Please give again, word for word, the lines that lie between the start of the listing below and the line with "The model file", both included.

┄┄┄┄┄┄┄┄┄┄

One subsystem of Model Exported from COBRA Toolbox (saranicolesousa/Project), a genome-scale metabolic model of Lactiplantibacillus plantarum WCFS1: 11 reactions and 9 genes.
The model file names no subsystems; reactions are grouped by the subsystem or pathway that their identifiers have in BiGG, VMH, KEGG or MetaCyc.

1. Acetyl CoAL homoserine O acetyltransferase, EC 2.3.1.31
   Acetyl CoA + L Homoserine ⇌ O Acetyl L homoserine + CoA  (cytosol)
   Genes: COBRAProtein313 [lp_2537]

2. O acetylhomoserine lysase L cysteine, EC 2.5.1.48
   O Acetyl L homoserine + L Cysteine → Acetate + L Cystathionine + H  (cytosol)
   Genes: COBRAProtein683 [lp_2634]

3. cystathionine g lyase, EC 4.4.1.1
   L Cystathionine + H2O → 2 Oxobutanoate + L Cysteine + Ammonium  (cytosol)
   Genes: COBRAProtein396 [lp_3517] or COBRAProtein395 [lp_0255]

4. cystathionine b lyase, EC 4.4.1.8
   L Cystathionine + H2O → L Homocysteine + Ammonium + Pyruvate  (cytosol)
   Genes: COBRAProtein395 [lp_0255] or COBRAProtein396 [lp_3517]

5. homocysteine S methyltransferase, EC 2.1.1.10
   S Adenosyl L methionine + L Homocysteine → S Adenosyl L homocysteine + H + L Methionine  (cytosol)
   Genes: COBRAProtein427 [lp_1298]

6. adenosylhomocysteine nucleosidase, EC 3.2.2.9
   S Adenosyl L homocysteine + H2O → Adenine + S Ribosyl L homocysteine  (cytosol)
   Genes: COBRAProtein566 [lp_2181]

7. S ribosylhomocysteine cleavage enzyme, EC 4.4.1.21
   S Ribosyl L homocysteine → 4 5 dihydroxy 2 3 pentanedione + L Homocysteine  (cytosol)

8. 4 5 dihydroxy 2 3 pentanedione cyclization spontaneous
   4 5 dihydroxy 2 3 pentanedione → H2O + 4 hydroxy 5 methyl 3 2H furanone  (cytosol)

9. methionine synthase, EC 2.1.1.13
   5 Methyltetrahydrofolate + L Homocysteine → H + L Methionine + 5 6 7 8 Tetrahydrofolate  (cytosol)
   Genes: COBRAProtein510 [lp_1374]

10. methionine adenosyltransferase, EC 2.5.1.6
   ATP + H2O + L Methionine → S Adenosyl L methionine + Phosphate + Diphosphate  (cytosol)
   Genes: COBRAProtein581 [lp_1301]

11. 5 methyltetrahydropteroyltriglutamate homocysteine S methyltransferase, EC 2.1.1.14
   5 Methyltetrahydropteroyltri L glutamate + L Homocysteine → L Methionine + Tetrahydropteroyltri L glutamate  (cytosol)
   Genes: COBRAProtein690 [lp_1375]

Genes: COBRAProtein427, COBRAProtein313, COBRAProtein396, COBRAProtein395, COBRAProtein510, COBRAProtein581, COBRAProtein683, COBRAProtein690, COBRAProtein566

Subsystem: Methionine Metabolism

┄┄┄┄┄┄┄┄┄┄

--- Output for this task ---
One subsystem of Model Exported from COBRA Toolbox (saranicolesousa/Project), a genome-scale metabolic model of Lactiplantibacillus plantarum WCFS1: 11 reactions and 9 genes.
The model file names no subsystems; reactions are grouped by the subsystem or pathway that their identifiers have in BiGG, VMH, KEGG or MetaCyc.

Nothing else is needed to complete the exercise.